• _EXERCISE INSTRUCTIONS_: There is one span to output from the data below: the lines starting at the line with "GWHGAORA059782 GWHGAORA008081 GWHGAORA022389" and ending at the line with "Tyrosine metabolism in". Output it exactly, ends included, nothing more.

═══ GIVEN ENTRIES

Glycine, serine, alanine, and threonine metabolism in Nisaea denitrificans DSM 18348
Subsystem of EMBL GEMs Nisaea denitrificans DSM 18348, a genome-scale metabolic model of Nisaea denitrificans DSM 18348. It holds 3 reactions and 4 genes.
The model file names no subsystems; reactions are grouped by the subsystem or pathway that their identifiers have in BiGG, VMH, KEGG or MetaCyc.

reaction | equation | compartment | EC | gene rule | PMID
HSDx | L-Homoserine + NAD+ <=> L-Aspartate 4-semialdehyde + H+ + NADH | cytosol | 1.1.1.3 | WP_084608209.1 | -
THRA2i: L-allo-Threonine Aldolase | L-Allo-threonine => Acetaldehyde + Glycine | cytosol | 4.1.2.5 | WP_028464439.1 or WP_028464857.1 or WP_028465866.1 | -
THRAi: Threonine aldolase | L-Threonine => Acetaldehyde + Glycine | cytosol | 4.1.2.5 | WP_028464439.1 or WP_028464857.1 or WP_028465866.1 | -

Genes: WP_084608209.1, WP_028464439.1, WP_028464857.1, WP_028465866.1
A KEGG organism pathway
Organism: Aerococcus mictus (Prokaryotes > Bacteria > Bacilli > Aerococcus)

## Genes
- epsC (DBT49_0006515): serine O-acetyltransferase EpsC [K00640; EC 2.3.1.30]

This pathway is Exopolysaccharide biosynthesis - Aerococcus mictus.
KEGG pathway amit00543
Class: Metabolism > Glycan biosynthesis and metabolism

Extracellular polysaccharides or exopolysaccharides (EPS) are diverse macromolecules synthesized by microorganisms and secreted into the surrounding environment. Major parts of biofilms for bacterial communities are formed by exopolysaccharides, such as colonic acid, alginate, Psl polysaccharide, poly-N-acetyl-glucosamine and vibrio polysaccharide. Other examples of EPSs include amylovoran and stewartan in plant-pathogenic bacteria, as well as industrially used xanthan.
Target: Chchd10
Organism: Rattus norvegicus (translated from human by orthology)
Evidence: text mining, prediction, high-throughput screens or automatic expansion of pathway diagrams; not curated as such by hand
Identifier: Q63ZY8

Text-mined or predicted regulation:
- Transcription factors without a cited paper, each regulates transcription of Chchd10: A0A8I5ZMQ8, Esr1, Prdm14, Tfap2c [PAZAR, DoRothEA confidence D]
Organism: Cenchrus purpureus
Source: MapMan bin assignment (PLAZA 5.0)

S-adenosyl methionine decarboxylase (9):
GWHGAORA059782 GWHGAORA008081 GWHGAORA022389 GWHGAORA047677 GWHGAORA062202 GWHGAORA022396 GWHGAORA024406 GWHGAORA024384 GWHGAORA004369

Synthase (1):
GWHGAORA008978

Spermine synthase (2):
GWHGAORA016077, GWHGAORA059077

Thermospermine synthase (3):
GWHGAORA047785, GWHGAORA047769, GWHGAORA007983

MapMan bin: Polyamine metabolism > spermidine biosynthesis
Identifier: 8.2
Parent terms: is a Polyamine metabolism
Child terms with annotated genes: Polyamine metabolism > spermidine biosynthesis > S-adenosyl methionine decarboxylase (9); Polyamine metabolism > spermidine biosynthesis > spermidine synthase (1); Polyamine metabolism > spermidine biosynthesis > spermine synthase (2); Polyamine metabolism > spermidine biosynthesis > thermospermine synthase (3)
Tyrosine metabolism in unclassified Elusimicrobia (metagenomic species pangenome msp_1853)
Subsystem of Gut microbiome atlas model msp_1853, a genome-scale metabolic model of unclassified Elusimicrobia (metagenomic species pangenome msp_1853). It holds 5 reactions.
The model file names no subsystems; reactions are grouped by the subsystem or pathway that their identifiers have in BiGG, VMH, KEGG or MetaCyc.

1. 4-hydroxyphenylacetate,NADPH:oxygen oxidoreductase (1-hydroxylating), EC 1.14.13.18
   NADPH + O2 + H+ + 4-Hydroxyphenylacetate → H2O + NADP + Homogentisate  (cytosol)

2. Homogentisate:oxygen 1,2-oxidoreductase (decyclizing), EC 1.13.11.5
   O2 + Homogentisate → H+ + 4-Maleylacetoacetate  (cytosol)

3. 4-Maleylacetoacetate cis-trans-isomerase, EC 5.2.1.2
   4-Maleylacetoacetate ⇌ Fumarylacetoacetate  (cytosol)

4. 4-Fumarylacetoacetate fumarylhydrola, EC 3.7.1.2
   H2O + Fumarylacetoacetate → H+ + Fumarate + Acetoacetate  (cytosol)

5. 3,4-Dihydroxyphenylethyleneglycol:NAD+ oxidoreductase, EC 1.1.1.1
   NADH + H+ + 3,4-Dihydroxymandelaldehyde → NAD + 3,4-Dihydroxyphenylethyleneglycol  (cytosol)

══════

• _SOLUTION FOR THIS PROBLEM_:
GWHGAORA059782 GWHGAORA008081 GWHGAORA022389 GWHGAORA047677 GWHGAORA062202 GWHGAORA022396 GWHGAORA024406 GWHGAORA024384 GWHGAORA004369

Synthase (1):
GWHGAORA008978

Spermine synthase (2):
GWHGAORA016077, GWHGAORA059077

Thermospermine synthase (3):
GWHGAORA047785, GWHGAORA047769, GWHGAORA007983

MapMan bin: Polyamine metabolism > spermidine biosynthesis
Identifier: 8.2
Parent terms: is a Polyamine metabolism
Child terms with annotated genes: Polyamine metabolism > spermidine biosynthesis > S-adenosyl methionine decarboxylase (9); Polyamine metabolism > spermidine biosynthesis > spermidine synthase (1); Polyamine metabolism > spermidine biosynthesis > spermine synthase (2); Polyamine metabolism > spermidine biosynthesis > thermospermine synthase (3)
Tyrosine metabolism in unclassified Elusimicrobia (metagenomic species pangenome msp_1853)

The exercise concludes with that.